> **Material for this exercise**:
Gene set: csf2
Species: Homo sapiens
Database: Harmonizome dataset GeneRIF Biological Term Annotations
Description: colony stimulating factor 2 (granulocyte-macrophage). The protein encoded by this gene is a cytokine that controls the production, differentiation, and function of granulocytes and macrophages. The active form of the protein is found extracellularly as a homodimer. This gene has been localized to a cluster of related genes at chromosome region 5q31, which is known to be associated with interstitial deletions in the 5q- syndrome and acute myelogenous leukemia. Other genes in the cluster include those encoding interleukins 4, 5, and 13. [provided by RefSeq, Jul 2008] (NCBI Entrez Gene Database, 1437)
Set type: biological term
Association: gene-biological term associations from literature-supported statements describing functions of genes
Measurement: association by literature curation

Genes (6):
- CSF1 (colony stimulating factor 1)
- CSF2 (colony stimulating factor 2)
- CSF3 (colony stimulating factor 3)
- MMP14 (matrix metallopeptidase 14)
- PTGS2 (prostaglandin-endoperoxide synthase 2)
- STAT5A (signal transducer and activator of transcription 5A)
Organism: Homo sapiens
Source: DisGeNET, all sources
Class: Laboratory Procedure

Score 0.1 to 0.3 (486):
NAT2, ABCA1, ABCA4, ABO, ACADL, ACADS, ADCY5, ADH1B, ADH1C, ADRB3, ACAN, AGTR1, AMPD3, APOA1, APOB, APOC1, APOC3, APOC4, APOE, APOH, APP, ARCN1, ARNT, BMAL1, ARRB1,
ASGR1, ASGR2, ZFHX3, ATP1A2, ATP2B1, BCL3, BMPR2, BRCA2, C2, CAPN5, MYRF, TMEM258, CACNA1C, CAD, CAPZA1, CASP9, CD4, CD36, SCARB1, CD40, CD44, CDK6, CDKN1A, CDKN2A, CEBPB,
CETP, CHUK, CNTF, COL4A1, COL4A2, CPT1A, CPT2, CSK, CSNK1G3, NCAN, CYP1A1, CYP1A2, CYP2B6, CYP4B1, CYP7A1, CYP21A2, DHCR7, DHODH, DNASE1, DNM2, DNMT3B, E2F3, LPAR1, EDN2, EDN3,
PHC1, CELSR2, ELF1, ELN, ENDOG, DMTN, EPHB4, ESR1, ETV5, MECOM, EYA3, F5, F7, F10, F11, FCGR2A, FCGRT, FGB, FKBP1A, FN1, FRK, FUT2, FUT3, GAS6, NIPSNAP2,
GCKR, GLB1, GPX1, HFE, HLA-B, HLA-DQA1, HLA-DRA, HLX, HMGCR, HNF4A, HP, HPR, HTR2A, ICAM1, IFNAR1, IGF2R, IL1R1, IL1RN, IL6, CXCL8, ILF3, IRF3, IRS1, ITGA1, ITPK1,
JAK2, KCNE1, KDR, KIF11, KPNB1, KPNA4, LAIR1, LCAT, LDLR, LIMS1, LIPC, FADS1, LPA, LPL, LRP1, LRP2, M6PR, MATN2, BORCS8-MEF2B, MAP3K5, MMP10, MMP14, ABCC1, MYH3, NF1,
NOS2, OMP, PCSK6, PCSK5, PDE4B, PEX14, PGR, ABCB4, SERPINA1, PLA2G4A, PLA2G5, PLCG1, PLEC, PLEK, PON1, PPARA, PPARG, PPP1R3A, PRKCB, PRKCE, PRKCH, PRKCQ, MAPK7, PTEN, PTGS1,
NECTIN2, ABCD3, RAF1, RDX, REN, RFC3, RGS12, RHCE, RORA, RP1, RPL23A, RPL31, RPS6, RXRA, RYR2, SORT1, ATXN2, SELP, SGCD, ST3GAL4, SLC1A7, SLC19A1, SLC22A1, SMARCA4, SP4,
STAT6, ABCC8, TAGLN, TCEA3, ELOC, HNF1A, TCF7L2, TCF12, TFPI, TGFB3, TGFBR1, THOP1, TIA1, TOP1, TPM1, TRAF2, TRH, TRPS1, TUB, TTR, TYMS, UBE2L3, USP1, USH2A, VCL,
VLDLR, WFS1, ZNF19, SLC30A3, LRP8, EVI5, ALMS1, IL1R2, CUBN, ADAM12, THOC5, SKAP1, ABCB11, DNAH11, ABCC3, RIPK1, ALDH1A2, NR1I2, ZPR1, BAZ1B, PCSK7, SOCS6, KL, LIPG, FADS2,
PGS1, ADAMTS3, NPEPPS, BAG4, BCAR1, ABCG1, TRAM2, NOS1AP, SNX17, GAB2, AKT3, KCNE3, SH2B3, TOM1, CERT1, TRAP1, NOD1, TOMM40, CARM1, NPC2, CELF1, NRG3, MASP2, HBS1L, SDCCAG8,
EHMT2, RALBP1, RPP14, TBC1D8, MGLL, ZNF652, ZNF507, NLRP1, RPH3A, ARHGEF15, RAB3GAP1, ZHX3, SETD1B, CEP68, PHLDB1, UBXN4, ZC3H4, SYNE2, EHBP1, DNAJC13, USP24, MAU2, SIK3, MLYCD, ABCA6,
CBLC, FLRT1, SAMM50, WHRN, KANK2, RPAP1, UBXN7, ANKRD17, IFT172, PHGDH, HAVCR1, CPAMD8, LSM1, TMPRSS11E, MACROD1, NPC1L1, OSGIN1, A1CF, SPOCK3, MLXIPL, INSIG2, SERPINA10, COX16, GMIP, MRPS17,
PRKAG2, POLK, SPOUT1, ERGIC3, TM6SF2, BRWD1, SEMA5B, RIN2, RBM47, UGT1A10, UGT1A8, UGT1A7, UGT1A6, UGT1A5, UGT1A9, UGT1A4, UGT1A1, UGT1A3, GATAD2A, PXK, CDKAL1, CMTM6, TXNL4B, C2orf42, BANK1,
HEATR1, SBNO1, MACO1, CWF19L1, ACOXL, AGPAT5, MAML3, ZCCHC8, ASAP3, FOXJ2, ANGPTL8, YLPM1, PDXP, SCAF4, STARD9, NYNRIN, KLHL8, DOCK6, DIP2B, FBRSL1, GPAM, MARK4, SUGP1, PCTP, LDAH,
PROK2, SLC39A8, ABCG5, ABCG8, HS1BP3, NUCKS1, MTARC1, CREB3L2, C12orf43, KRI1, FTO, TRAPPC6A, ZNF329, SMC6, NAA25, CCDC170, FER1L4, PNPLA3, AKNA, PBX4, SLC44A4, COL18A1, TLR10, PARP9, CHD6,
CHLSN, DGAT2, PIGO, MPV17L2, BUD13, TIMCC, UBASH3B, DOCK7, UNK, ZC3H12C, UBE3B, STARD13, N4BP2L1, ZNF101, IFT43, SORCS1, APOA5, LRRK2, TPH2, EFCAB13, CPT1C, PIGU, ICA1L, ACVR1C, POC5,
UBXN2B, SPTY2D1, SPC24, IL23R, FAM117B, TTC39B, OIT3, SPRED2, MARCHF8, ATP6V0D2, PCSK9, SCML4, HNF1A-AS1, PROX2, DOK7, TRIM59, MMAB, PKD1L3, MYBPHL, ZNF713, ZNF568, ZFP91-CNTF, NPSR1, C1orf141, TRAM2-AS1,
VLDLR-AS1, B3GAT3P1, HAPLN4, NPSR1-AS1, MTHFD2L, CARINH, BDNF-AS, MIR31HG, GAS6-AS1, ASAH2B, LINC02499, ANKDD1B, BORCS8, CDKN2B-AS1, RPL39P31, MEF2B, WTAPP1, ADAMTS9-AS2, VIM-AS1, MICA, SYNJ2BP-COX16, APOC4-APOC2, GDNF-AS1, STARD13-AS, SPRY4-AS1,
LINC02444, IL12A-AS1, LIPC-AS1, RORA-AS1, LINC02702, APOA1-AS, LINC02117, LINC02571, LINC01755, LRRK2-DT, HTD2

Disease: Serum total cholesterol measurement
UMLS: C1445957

> **Prompt**:
Each line from the top of the records through the one with "Database: Harmonizome dataset" should be returned exactly. Leave out everything else.

> **Answer to the exercise**:
Gene set: csf2
Species: Homo sapiens
Database: Harmonizome dataset GeneRIF Biological Term Annotations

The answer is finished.